Common symptoms of UTIs include frequent urination, a burning sensation during urination, pain in the lower abdomen, and an unusual urine odor. Urinary tract infections are more prevalent in older women due to their shorter urethra compared to men, making it easier for bacteria to travel from the vagina to the urethra.

As women undergo menopause, significant hormonal changes occur, impacting the vaginal environment. These changes include a decrease in pH and a shift in beneficial bacteria. Post-menopausal women may not maintain the right pH balance in their vagina, and when this balance is disturbed, it increases the risk of infections in the urinary tract.

Topical estrogen is an effective treatment for postmenopausal women. It promotes the growth of lactobacillus, lowers vaginal pH, and prevents the vaginal colonization of E. Coli and yeast. Studies have shown that topical estrogen can reduce the incidence of UTIs in postmenopausal women. Vaginal estrogens often have fewer side effects than their oral counterparts and antibiotic therapy.

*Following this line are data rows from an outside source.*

MNXR153918: 3-dehydro-deoxycholic acid transport via bicarbonate countertransport

Reaction: 3-dehydro-Deoxycholate [side 1] + hydrogencarbonate [side 2] = 3-dehydro-Deoxycholate [side 2] + hydrogencarbonate [side 1]
Mass and charge balanced. Transport between compartments.
Compounds:
- 3-dehydro-Deoxycholate (MNXM1091752; biggM:3dhdchol)
- hydrogencarbonate (MNXM1094693; chebi:17544), CHO3, charge -1, SMILES [H]OC(=O)[O-]

The same reaction in each source database:
- BiGG 3DHDCAt (3-dehydro-deoxycholic acid transport via bicarbonate countertransport): Bicarbonate [extracellular] + 3-dehydro-Deoxycholate [cytosol] = Bicarbonate [cytosol] + 3-dehydro-Deoxycholate [extracellular]
MIR6505 (Homo sapiens): relations recorded in Comparative Toxicogenomics Database
Gene-to-gene relations here were derived automatically, often by joining two papers through a shared chemical. They need not mean that one gene acts on the other.

MIR6505 has its expression controlled by NAT10 [PMID 35877022].
MIR6505 is affected by decabromodiphenyl ether [PMID 34166751].
MNXR130154: streptopain

Reaction: 2-Aminobenzoyl-AIK (MNXM162797) + LG-3-nitrotyrosine (MNXM164886) = 2-Aminobenzoyl-AIKLG-3-nitrotyrosine (MNXM165691) + H2O (WATER)
Not balanced or not checked.
EC numbers: 3.4.22.10 (streptopain)

The same reaction in each source database:
- SABIO-RK 10917: H2O + 2-Aminobenzoyl-AIKLG-3-nitrotyrosine = 2-Aminobenzoyl-AIK + LG-3-nitrotyrosine
Rnf112 (MGI:MGI:106611)
Organism: Mus musculus
Type: Gene Ontology causal activity model

Annotated activities:
- Rnf112 acts causally upstream of or within G1 to G0 transition involved in cell differentiation (occurs in neuroblast (sensu Vertebrata)) [mutant phenotype: PMID 21566658]
- Rnf112 acts causally upstream of or within positive regulation of glial cell differentiation [mutant phenotype: PMID 21566658]
- Rnf112 acts causally upstream of or within positive regulation of neuron differentiation [mutant phenotype: PMID 21566658]
Other statements:
- Rnf112 (located in cytoplasm) [direct assay: PMID 9806830]
- Rnf112 (located in nucleus) [direct assay: PMID 9806830]
0.004866 Palmitoyllipoteichoic acid (n=24), linked, unsubstituted + 0.001122 Myristoyllipoteichoic acid (n=24), linked, unsubstituted + 0.001761 Stearoyllipoteichoic acid (n=24), linked, unsubstituted + 0.003687 Isoheptadecanoyllipoteichoic acid (n=24), linked, unsubstituted + 0.008667 Anteisoheptadecanoyllipoteichoic acid (n=24), linked, unsubstituted + 0.0005365 Isotetradecanoyllipoteichoic acid (n=24), linked, unsubstituted + 0.009356 Isopentadecanoyllipoteichoic acid (n=24), linked, unsubstituted + 0.01585 Anteisopentadecanoyllipoteichoic acid (n=24), linked, unsubstituted + 0.002264 Isohexadecanoyllipoteichoic acid (n=24), linked, unsubstituted + 0.002269 Palmitoyllipoteichoic acid (n=24), linked, glucose substituted + 0.0005201 Myristoyllipoteichoic acid (n=24), linked, glucose substituted + 0.0008257 Stearoyllipoteichoic acid (n=24), linked, glucose substituted + 0.001724 Isoheptadecanoyllipoteichoic acid (n=24), linked, glucose substituted + 0.004053 Anteisoheptadecanoyllipoteichoic acid (n=24), linked, glucose substituted + 0.0002488 Isotetradecanoyllipoteichoic acid (n=24), linked, glucose substituted + 0.00435 Isopentadecanoyllipoteichoic acid (n=24), linked, glucose substituted + 0.00737 Anteisopentadecanoyllipoteichoic acid (n=24), linked, glucose substituted + 0.001056 Isohexadecanoyllipoteichoic acid (n=24), linked, glucose substituted + 0.002032 Palmitoyllipoteichoic acid (n=24), linked, N-acetyl-D-glucosamine + 0.0004655 Myristoyllipoteichoic acid (n=24), linked, N-acetyl-D-glucosamine + 0.0007401 Stearoyllipoteichoic acid (n=24), linked, N-acetyl-D-glucosamine + 0.001545 Isoheptadecanoyllipoteichoic acid (n=24), linked, N-acetyl-D-glucosamine + 0.003631 Anteisoheptadecanoyllipoteichoic acid (n=24), linked, N-acetyl-D-glucosamine + 0.0002227 Isotetradecanoyllipoteichoic acid (n=24), linked, N-acetyl-D-glucosamine + 0.003895 Isopentadecanoyllipoteichoic acid (n=24), linked, N-acetyl-D-glucosamine + 0.006599 Anteisopentadecanoyllipoteichoic acid (n=24), linked, N-acetyl-D-glucosamine + 0.0009457 Isohexadecanoyllipoteichoic acid (n=24), linked, N-acetyl-D-glucosamine + 0.006441 Palmitoyllipoteichoic acid (n=24), linked, D-alanine substituted + 0.00148 Myristoyllipoteichoic acid (n=24), linked, D-alanine substituted + 0.002339 Stearoyllipoteichoic acid (n=24), linked, D-alanine substituted + 0.004889 Isoheptadecanoyllipoteichoic acid (n=24), linked, D-alanine substituted + 0.01149 Anteisoheptadecanoyllipoteichoic acid (n=24), linked, D-alanine substituted + 0.0007078 Isotetradecanoyllipoteichoic acid (n=24), linked, D-alanine substituted + 0.01236 Isopentadecanoyllipoteichoic acid (n=24), linked, D-alanine substituted + 0.02094 Anteisopentadecanoyllipoteichoic acid (n=24), linked, D-alanine substituted + 0.002997 Isohexadecanoyllipoteichoic acid (n=24), linked, D-alanine substituted <=> Lipoteichoic acid content (rxn10200; gapfilling)
H2O + 1,2-diisoheptadecanoyl-sn-glycerol 3-phosphate => Phosphate + H+ + 1,2-Diisoheptadecanoyl-sn-glycerol (rxn10238; gapfilling)
H2O + 1,2-dianteisoheptadecanoyl-sn-glycerol 3-phosphate => Phosphate + H+ + 1,2-Dianteisoheptadecanoyl-sn-glycerol (rxn10239; gapfilling)
H2O + 1,2-diisotetradecanoyl-sn-glycerol 3-phosphate => Phosphate + H+ + 1,2-Diisotetradecanoyl-sn-glycerol (rxn10240; gapfilling)
H2O + 1,2-diisopentadecanoyl-sn-glycerol 3-phosphate => Phosphate + H+ + 1,2-Diisopentadecanoyl-sn-glycerol (rxn10241; gapfilling)
H2O + 1,2-dianteisopentadecanoyl-sn-glycerol 3-phosphate => Phosphate + H+ + 1,2-Dianteisopentadecanoyl-sn-glycerol (rxn10242; gapfilling)
H2O + 1,2-diisohexadecanoyl-sn-glycerol 3-phosphate => Phosphate + H+ + 1,2-Diisohexadecanoyl-sn-glycerol (rxn10243; gapfilling)
UDP-glucose + Diglucosyl-1,2 dipalmitoylglycerol <=> UDP + Triglucosyl-1,2 dipalmitoylglycerol (rxn10244; gapfilling)
UDP-glucose + Diglucosyl-1,2 dimyristoylglycerol <=> UDP + Triglucosyl-1,2 dimyristoylglycerol (rxn10245; gapfilling)
UDP-glucose + Diglucosyl-1,2 distearoylglycerol <=> UDP + Triglucosyl-1,2 distearoylglycerol (rxn10246; gapfilling)
UDP-glucose + Diglucosyl-1,2 diisoheptadecanoylglycerol <=> UDP + Triglucosyl-1,2 diisoheptadecanoylglycerol (rxn10247; gapfilling)
UDP-glucose + Diglucosyl-1,2 dianteisoheptadecanoylglycerol <=> UDP + Triglucosyl-1,2 dianteisoheptadecanoylglycerol (rxn10248; gapfilling)
UDP-glucose + Diglucosyl-1,2 diisotetradecanoylglycerol <=> UDP + Triglucosyl-1,2 diisotetradecanoylglycerol (rxn10249; gapfilling)
UDP-glucose + Diglucosyl-1,2 diisopentadecanoylglycerol <=> UDP + Triglucosyl-1,2 diisopentadecanoylglycerol (rxn10250; gapfilling)
UDP-glucose + Diglucosyl-1,2 dianteisopentadecanoylglycerol <=> UDP + Triglucosyl-1,2 dianteisopentadecanoylglycerol (rxn10251; gapfilling)
UDP-glucose + Diglucosyl-1,2 diisohexadecanoylglycerol <=> UDP + Triglucosyl-1,2 diisohexadecanoylglycerol (rxn10252; gapfilling)
Amylose <=> Maltopentaose (rxn10348; gapfilling)
ATP + CoA + fa1 => PPi + AMP + Iso-C14:0 CoA (rxn10404; gapfilling)
ATP + CoA + fa4 => PPi + AMP + Anteiso-C15:0 CoA (rxn10405; gapfilling)
ATP + CoA + fa3 => PPi + AMP + Iso-C15:0 CoA (rxn10406; gapfilling)
ATP + CoA + fa6 => PPi + AMP + Iso-C16:0 CoA (rxn10407; gapfilling)
ATP + CoA + fa12 => PPi + AMP + Anteiso-C17:0 CoA (rxn10408; gapfilling)
ATP + CoA + fa11 => PPi + AMP + Iso-C17:0 CoA (rxn10409; gapfilling)
4-ketofructose 1,6-bisphosphate => Phosphate + 4,5-diketo-6-deoxyfructose 1-phosphate (rxn10422; gapfilling)
H2O + N-Acetyl-D-glucosaminyl archaetidylinositol <=> Acetate + glucosaminyl archaetidyl-myo-inositol (rxn10431; gapfilling)
NAD + (S)-2-Hydroxyglutarate <=> NADH + 2-Oxoglutarate + H+ (rxn10432; conditional)
ATP + 1-Aminopropan-2-ol => ADP + H+ + (R)-1-Aminopropan-2-yl phosphate (rxn10439; gapfilling)
8 NADPH + 8 H+ + 2,3-di-O-geranyl-sn-glycero-1-phospho-myo-inositol <=> 8 NADP + 2,3-O-phytanyl-sn-glycero-1-phospho-myo-inositol (rxn10442; gapfilling)
8 NADPH + 8 H+ + 2,3-di-O-geranylgeranyl-sn-glyceroserine <=> 8 NADP + 2,3-O-phytanyl-sn-glycero-1-phosphoserine (rxn10444; gapfilling)
CTP + 2-O-(3'-hydroxy)geranyl-3-O-geranyl-sn-glycerol => PPi + CDP-2-O-(3'-hydroxy)geranyl-3-O-geranyl-sn-glycerol (rxn10457; gapfilling)
NADPH + NH3 + 2 H+ + tetrahydrodipicolinate <=> NADP + meso-2,6-Diaminopimelate (rxn10484; gapfilling)
Geranylgeranyl diphosphate + (S)-3-O-geranylgeranylglyceryl phosphate => PPi + H+ + digeranylgeranylglyceryl phosphate (rxn10485; gapfilling)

Probiotics are also beneficial. They work to restore normal flora and are a proven strategy to reduce the frequency of UTIs. For those experiencing an active infection, vaginal probiotic suppositories can be beneficial. Additionally, taking a high-quality oral probiotic can help prevent further infections. Cranberry extract supplements are recommended for UTI prevention. Cranberries contain compounds that prevent bladder colonization by E. coli and yeast from attaching to the vaginal mucosa. Moreover, cranberry extract possesses anti-inflammatory properties that decrease pathogenic bacteria and lower UTI frequency.

Disclaimer: The information provided is for general informational purposes only and is not intended to be a substitute for professional medical advice, diagnosis, or treatment. Always seek the advice of a physician or another qualified health provider with any questions you may have regarding a medical condition.